Given entries —
┌──
Aminoacyl-tRNA biosynthesis in an organism or community that the file does not name
Subsystem of new_model_v3 (LewisLabUCSD/celegans_reconciliation), a genome-scale metabolic model of an organism or community that the file does not name. It holds 41 reactions and 35 genes.

- ATP + L-Tyrosine + tRNA(Tyr) => AMP + Diphosphate + L-Tyrosyl-tRNA(Tyr) in the cytosol. L-Tyrosine:tRNA(Tyr) ligase (AMP-forming), encoded by Y105E8A.19.
- ATP + L-Tyrosine + tRNA(Tyr) => Diphosphate + AMP + L-Tyrosyl-tRNA(Tyr) in the mitochondrion. L-Tyrosine:tRNA(Tyr) ligase (AMP-forming), encoded by Y105E8A.19.
- ATP + L-Methionine + tRNA(Met) => AMP + Diphosphate + L-Methionyl-tRNA (Met) in the cytosol. L-Methionine:tRNAMet ligase (AMP-forming), encoded by F58B3.5 or Y105E8A.20.
- ATP + L-Methionine + tRNA(Met) => Diphosphate + AMP + L-Methionyl-tRNA (Met) in the mitochondrion. L-Methionine:tRNAMet ligase (AMP-forming), encoded by Y105E8A.20.
- ATP + L-Serine + tRNA(Ser) => AMP + Diphosphate + L-Seryl-tRNA(Ser) in the cytosol. L-Serine:tRNA(Ser) ligase (AMP-forming), encoded by C47E12.1.
- ATP + L-Serine + tRNA(Ser) => Diphosphate + AMP + L-Seryl-tRNA(Ser) in the mitochondrion. L-Serine:tRNA(Ser) ligase (AMP-forming), encoded by W03B1.4.
- ATP + L-Serine + tRNA(Sec) => AMP + Diphosphate + L-Seryl-tRNA(Sec) in the cytosol. L-serine:tRNASec ligase (AMP-forming), encoded by C47E12.1.
- ATP + L-Aspartate + tRNA(Asp) => AMP + Diphosphate + L-Aspartyl-tRNA(Asp) in the cytosol. L-Aspartate:tRNA(Asp) ligase (AMP-forming), encoded by B0464.1.
- ATP + L-Aspartate + tRNA(Asp) => Diphosphate + AMP + L-Aspartyl-tRNA(Asp) in the mitochondrion. L-Aspartate:tRNA(Asp) ligase (AMP-forming), encoded by F10C2.6.
- ATP + Glycine + tRNA(Gly) => AMP + Diphosphate + Glycyl-tRNA(Gly) in the cytosol. glycine:tRNA(Gly) ligase (AMP-forming), encoded by T10F2.1.
- ATP + Glycine + tRNA(Gly) => Diphosphate + AMP + Glycyl-tRNA(Gly) in the mitochondrion. glycine:tRNA(Gly) ligase (AMP-forming), encoded by T10F2.1.
- ATP + L-Proline + tRNA(Pro) => AMP + Diphosphate + L-Prolyl-tRNA(Pro) in the cytosol. L-proline:tRNA(Pro) ligase (AMP-forming), encoded by T20H4.3.
- ATP + L-Proline + tRNA(Pro) => Diphosphate + AMP + L-Prolyl-tRNA(Pro) in the mitochondrion. L-proline:tRNA(Pro) ligase (AMP-forming), encoded by T27F6.5.
- ATP + L-Cysteine + tRNA(Cys) => AMP + Diphosphate + L-Cysteinyl-tRNA(Cys) in the cytosol. L-Cysteine:tRNA(Cys) ligase (AMP-forming), encoded by Y23H5A.7.
- ATP + L-Cysteine + tRNA(Cys) => Diphosphate + AMP + L-Cysteinyl-tRNA(Cys) in the mitochondrion. L-Cysteine:tRNA(Cys) ligase (AMP-forming), encoded by Y23H5A.7.
- ATP + L-Glutamine + tRNA(Gln) => AMP + Diphosphate + L-Glutaminyl-tRNA(Gln) in the cytosol. L-Glutamine:tRNA(Gln) ligase (AMP-forming), encoded by Y41E3.4.
- ATP + L-Asparagine + tRNA(Asn) => AMP + Diphosphate + L-Asparaginyl-tRNA(Asn) in the cytosol. L-Asparagine:tRNA(Asn) ligase (AMP-forming), encoded by F22D6.3.
- ATP + L-Asparagine + tRNA(Asn) => Diphosphate + AMP + L-Asparaginyl-tRNA(Asn) in the mitochondrion. L-Asparagine:tRNA(Asn) ligase (AMP-forming), encoded by Y66D12A.23.
- ATP + L-Arginine + tRNA(Arg) => AMP + Diphosphate + L-Arginyl-tRNA(Arg) in the cytosol. L-Arginine:tRNA(Arg) ligase (AMP-forming), encoded by F26F4.10.
- ATP + L-Arginine + tRNA(Arg) => Diphosphate + AMP + L-Arginyl-tRNA(Arg) in the mitochondrion. L-Arginine:tRNA(Arg) ligase (AMP-forming), encoded by C29H12.1.
- ATP + L-Tryptophan + tRNA(Trp) => AMP + Diphosphate + L-Tryptophanyl-tRNA(Trp) in the cytosol. L-Tryptophan -tRNA(Trp) ligase (AMP-forming), encoded by Y80D3A.1.
- ATP + tRNA(Trp) + L-Tryptophan => Diphosphate + AMP + L-Tryptophanyl-tRNA(Trp) in the mitochondrion. L-Tryptophan -tRNA(Trp) ligase (AMP-forming), encoded by C34E10.4.
- ATP + L-Phenylalanine + tRNA(Phe) => AMP + Diphosphate + L-Phenylalanyl-tRNA(Phe) in the cytosol. L-Phenylalanine:tRNA(Ala) ligase (AMP-forming), encoded by T08B2.9 and F22B5.9.
- ATP + L-Phenylalanine + tRNA(Phe) => Diphosphate + AMP + L-Phenylalanyl-tRNA(Phe) in the mitochondrion. L-Phenylalanine:tRNA(Ala) ligase (AMP-forming), encoded by Y60A3A.13.
- ATP + L-Histidine + tRNA(His) => AMP + Diphosphate + L-Histidyl-tRNA(His) in the cytosol. L-Histidine:tRNA(His) ligase (AMP-forming), encoded by T11G6.1.
- ATP + L-Histidine + tRNA(His) => Diphosphate + AMP + L-Histidyl-tRNA(His) in the mitochondrion. L-Histidine:tRNA(His) ligase (AMP-forming), encoded by T11G6.1.
- ATP + L-Threonine + tRNA(Thr) => AMP + Diphosphate + L-Threonyl-tRNA(Thr) in the cytosol. L-Threonine:tRNA(Thr) ligase (AMP-forming), encoded by C47D12.6.
- ATP + L-Threonine + tRNA(Thr) => Diphosphate + AMP + L-Threonyl-tRNA(Thr) in the mitochondrion. L-Threonine:tRNA(Thr) ligase (AMP-forming), encoded by C47D12.6.
- ATP + L-Leucine + tRNA(Leu) => AMP + Diphosphate + L-Leucyl-tRNA(Leu) in the cytosol. L-Leucine:tRNA(Leu) ligase (AMP-forming), encoded by R74.1.
- ATP + L-Leucine + tRNA(Leu) => Diphosphate + AMP + L-Leucyl-tRNA(Leu) in the mitochondrion. L-Leucine:tRNA(Leu) ligase (AMP-forming), encoded by ZK524.3.
- ATP + L-Isoleucine + tRNA(Ile) => AMP + Diphosphate + L-Isoleucyl-tRNA(Ile) in the cytosol. L-Isoleucine:tRNA(Ile) ligase (AMP-forming), encoded by R11A8.6.
- ATP + L-Isoleucine + tRNA(Ile) => Diphosphate + AMP + L-Isoleucyl-tRNA(Ile) in the mitochondrion. L-Isoleucine:tRNA(Ile) ligase (AMP-forming), encoded by C25A1.7.
- ATP + L-Lysine + tRNA(Lys) => AMP + Diphosphate + L-Lysine-tRNA (Lys) in the cytosol. L-Lysine:tRNALys ligase (AMP-forming), encoded by T02G5.9.
- ATP + L-Lysine + tRNA(Lys) => Diphosphate + AMP + L-Lysine-tRNA (Lys) in the mitochondrion. L-Lysine:tRNALys ligase (AMP-forming), encoded by T02G5.9.
- ATP + L-Alanine + tRNA(Ala) => AMP + Diphosphate + L-Alanyl-tRNA(Ala) in the cytosol. L-Alanine:tRNA(Ala) ligase (AMP-forming), encoded by F28H1.3.
- ATP + L-Alanine + tRNA(Ala) => Diphosphate + AMP + L-Alanyl-tRNA(Ala) in the mitochondrion. L-Alanine:tRNA(Ala) ligase (AMP-forming), encoded by W02B12.6.
- ATP + tRNA(Val) + L-Valine => AMP + Diphosphate + L-Valyl-tRNA(Val) in the cytosol. L-Valine:tRNAVal ligase (AMP-forming), encoded by vars-2.
- ATP + L-Valine + tRNA(Val) => Diphosphate + AMP + L-Valyl-tRNA(Val) in the mitochondrion. L-Valine:tRNAVal ligase (AMP-forming), encoded by ZC513.4.
- ATP + Selenocysteine + tRNA(Sec) => AMP + Diphosphate + L-Selenocysteinyl-tRNA(Sec) in the cytosol. Selenocysteine:tRNASec ligase (AMP-forming), encoded by C47E12.1.
- ATP + L-Glutamate + tRNA(Gln) => Diphosphate + AMP + L-Glutamyl-tRNA(Gln) in the mitochondrion. L-Glutamate:tRNA(Gln) ligase, encoded by unknown gene.
- H2O + ATP + L-Glutamyl-tRNA(Gln) + L-Glutamine <=> H+ + ADP + Phosphate + L-Glutamate + L-Glutaminyl-tRNA(Gln) in the mitochondrion. Glu-tRNA(Gln):L-glutamine amido-ligase, encoded by C39B5.6 and Y66D12A.7 and Y41D4A.6.
AGORA2 Bifidobacterium breve MCC 0305: Thiamine metabolism
Organism: Bifidobacterium breve MCC 0305
10 reactions and 8 genes.

1. 4-amino-5-hydroxymethyl-2-methylpyrimidine synthetase
   5-amino-1-(5-phospho-D-ribosyl)imidazole + Water -> 4-Amino-5-hydroxymethyl-2-methylpyrimidine + glycolaldehyde + 0.5 O2 + hydrogenphosphate  (cytosol)
   Genes: BBM0305_RS08455

2. hydroxymethylpyrimidine kinase (ATP), EC 2.7.1.49
   4-Amino-5-hydroxymethyl-2-methylpyrimidine + ATP -> 4-Amino-2-methyl-5-phosphomethylpyrimidine + ADP + proton  (cytosol)
   Genes: BBM0305_RS08465

3. phosphomethylpyrimidine kinase, EC 2.7.4.7
   4-Amino-2-methyl-5-phosphomethylpyrimidine + ATP -> 2-Methyl-4-amino-5-hydroxymethylpyrimidine diphosphate + ADP  (cytosol)
   Genes: BBM0305_RS08465

4. thiamine-phosphate diphosphorylase, EC 2.5.1.3
   2-Methyl-4-amino-5-hydroxymethylpyrimidine diphosphate + 4-Methyl-5-(2-phosphoethyl)-thiazole + proton -> Diphosphate + Thiamin monophosphate  (cytosol)

5. Thiamin Phosphatase, EC 3.1.3.1, 3.1.3.100, 3.1.3.2
   Water + Thiamin monophosphate -> hydrogenphosphate + Thiamin  (cytosol)

6. Thiamin Pyrophosphokinase (Ec 2.7.6.2)
   ATP + Thiamin -> AMP + proton + Thiamine diphosphate  (cytosol)
   Genes: BBM0305_RS08070

7. thiamine-phosphate kinase, EC 2.7.4.16
   ATP + Thiamin monophosphate -> ADP + Thiamine diphosphate  (cytosol)

8. 4-amino-2-methyl-5-phosphomethylpyrimidine synthetase
   5-amino-1-(5-phospho-D-ribosyl)imidazole + Water + Nicotinamide adenine dinucleotide -> 4-Amino-2-methyl-5-phosphomethylpyrimidine + 2 Formate + 3 proton + Nicotinamide adenine dinucleotide - reduced  (cytosol)

9. hydroxyethylthiazole kinase, EC 2.7.1.50
   4-Methyl-5-(2-hydroxyethyl)-thiazole + ATP -> 4-Methyl-5-(2-phosphoethyl)-thiazole + ADP + proton  (cytosol)
   Genes: BBM0305_RS08450

10. thiazole phosphate synthesis
   ATP + L-cysteine + 1-deoxy-D-xylulose 5-phosphate + L-tyrosine -> 4-Hydroxy-benzyl alcohol + 4-Methyl-5-(2-phosphoethyl)-thiazole + L-alanine + AMP + Carbon dioxide + Water + proton + Diphosphate  (cytosol)
   Genes: unknown gene and BBM0305_RS06045 and BBM0305_RS06040 and BBM0305_RS08000 and BBM0305_RS06050 and unknown gene
Vitamin B6 metabolism in Lactobacillus iners DSM 13335
Subsystem of AGORA2 Lactobacillus iners DSM 13335, a genome-scale metabolic model of Lactobacillus iners DSM 13335, version 2.01. It holds 3 reactions and 2 genes.
Reactions are grouped by the subsystem they have in other AGORA2 strains.

- ATP + Pyridoxamine => ADP + H+ + Pyridoxamine 5-phosphate in the cytoplasm. Pyridoxamine Kinase (EC 2.7.1.35), encoded by g.2008.peg.878.
- ATP + Pyridoxal => ADP + H+ + Pyridoxal 5-phosphate in the cytoplasm. Pyridoxal Kinase (EC 2.7.1.35), encoded by 525328.4.672_11.peg.
- ATP + Pyridoxine => ADP + H+ + Pyridoxine 5-phosphate in the cytoplasm. Pyridoxine Kinase (EC 2.7.1.35), encoded by g.2008.peg.878.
└──
Above is a listing; print exactly its lines from the one with "Water + Thiamin" through the one with "8. 4-amino-2-methyl-5-phosphomethylpyrimidine synthetase", and no other lines.

   Water + Thiamin monophosphate -> hydrogenphosphate + Thiamin  (cytosol)

6. Thiamin Pyrophosphokinase (Ec 2.7.6.2)
   ATP + Thiamin -> AMP + proton + Thiamine diphosphate  (cytosol)
   Genes: BBM0305_RS08070

7. thiamine-phosphate kinase, EC 2.7.4.16
   ATP + Thiamin monophosphate -> ADP + Thiamine diphosphate  (cytosol)

8. 4-amino-2-methyl-5-phosphomethylpyrimidine synthetase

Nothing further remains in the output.